Flies bite the squirrel's skin on the neck and lay their eggs. The squirrel acts as an "incubator". Wolves (AFAIK) are the larvae that is still under the skin. they will stay there until they become flies at which point they will bite through the skin and buzz away.

I was always told as a kid not to eat the squirrels with the "lumps in their backs" or "with open holes on the back", and now I just can't break myself.

As a kid we always waited until the first frost to go out squirrel hunting, but now that really isn't an option because the first frost is coming later and later each year.

Guest GunTroll
Posted

So when the frost comes the lava is killed? Or already hatched or something?

Posted
... are the larvae that is still under the skin. they will stay there until they become flies at which point they will bite through the skin and buzz away....

Nah.
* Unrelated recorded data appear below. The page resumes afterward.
# De Novo Triacylglycerol Biosynthesis TG(22:0/22:6(4Z,7Z,10Z,13Z,16Z,19Z)/14:1(9Z)) (PW155251)

Organism: Bos taurus
Category: Metabolic
Propagated by homology from PW020927

## Summary
A triglyceride (TG, triacylglycerol, TAG, or triacylglyceride) is an ester derived from glycerol and three fatty acids. Triglycerides are the main constituents of body fat in humans and other animals, as well as vegetable fat. They are also present in the blood to enable the bidirectional transference of adipose fat and blood glucose from the liver, and are a major component of human skin oils. (Wikipedia) De novo biosynthesis of triglycerides is also known as the phosphatidic acid pathway, and it is mainly associated with the liver and adipose tissue. All membrane-localized enzymes are coloured dark green in the image. First, dihydroxyacetone phosphate (or glycerone phosphate) from glycolysis is used by the cytosolic enzyme glycerol-3-phosphate dehydrogenase [NAD(+)] to synthesize sn-glycerol 3-phosphate. Second, the mitochondrial outer membrane enzyme glycerol-3-phosphate acyltransferase esterifies an acyl-group to the sn-1 position of sn-glycerol 3-phosphate to form 1-acyl-sn-glycerol 3-phosphate (lysophosphatidic acid or LPA). The next three steps are localized to the endoplasmic reticulum membrane. The enzyme 1-acyl-sn-glycerol-3-phosphate acyltransferase converts LPA into phosphatidic acid (1,2-diacyl-sn-glycerol 3-phosphate) by esterifying an acyl-group to the sn-2 position of the glycerol backbone. Next, magnesium-dependent phosphatidate phosphatase catalyzes the conversion of phosphatidic acid into diacylglycerol. Last, the enzyme diacylglycerol O-acyltransferase synthesizes triacylglycerol from diacylglycerol and a fatty acyl-CoA.

## Proteins
Glycerol-3-phosphate dehydrogenase [NAD(+)], cytoplasmic (GPD1, Q5EA88)

## Metabolites
Coenzyme A; DG(22:0/22:6(4Z,7Z,10Z,13Z,16Z,19Z)/0:0); Dihydroxyacetone phosphate; Docosahexaenoyl-CoA; Docosanoyl-CoA; Glycerol 3-phosphate; Hydrogen Ion; LysoPA(22:0/0:0); Myristoleoyl-CoA; NAD; NADH; PA(22:0/22:6(4Z,7Z,10Z,13Z,16Z,19Z)); Phosphate; TG(22:0/22:6(4Z,7Z,10Z,13Z,16Z,19Z)/14:1(9Z)); Water

## Reactions among these elements
1. Dihydroxyacetone phosphate + NADH => Glycerol 3-phosphate + NAD; enzyme: Glycerol-3-phosphate dehydrogenase [NAD(+)], cytoplasmic (GPD1)
2. Docosanoyl-CoA + Glycerol 3-phosphate => Coenzyme A + LysoPA(22:0/0:0); enzyme: Glycerol-3-phosphate acyltransferase (GNPAT)
3. LysoPA(22:0/0:0) + Docosahexaenoyl-CoA => Coenzyme A + PA(22:0/22:6(4Z,7Z,10Z,13Z,16Z,19Z)); enzyme: 1-Acyl-sn-glycerol-3-phosphate acyltransferase (AGPAT1)
4. PA(22:0/22:6(4Z,7Z,10Z,13Z,16Z,19Z)) + Water => DG(22:0/22:6(4Z,7Z,10Z,13Z,16Z,19Z)/0:0) + Phosphate; enzyme: Phosphatidate phosphatase
5. DG(22:0/22:6(4Z,7Z,10Z,13Z,16Z,19Z)/0:0) + Myristoleoyl-CoA => TG(22:0/22:6(4Z,7Z,10Z,13Z,16Z,19Z)/14:1(9Z)) + Coenzyme A; enzyme: Diacylglycerol O-acyltransferase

They actually develop to a certain extent, crawl out still as larvae, drop off, burrow in the ground, and become flies the NEXT summer.

- OS

Posted

The only "wolve" I have ever seen, came crawling out of a bucks nose that I got a couple years ago. I hear rabbits get them too, but have never seen them on the bunnies. Maybe because it's after a frost when I rabbit hunt. I guess I need to research these larva thingies!

Posted
The only "wolve" I have ever seen, came crawling out of a bucks nose that I got a couple years ago. I hear rabbits get them too, but have never seen them on the bunnies. Maybe because it's after a frost when I rabbit hunt. I guess I need to research these larva thingies!

Nasal larvae in deer are pretty common, but not from the same thing as squirrel botfly.

And no, they aren't from deer flies, either. Matter of fact, deer flies don't use a mammalian host at all.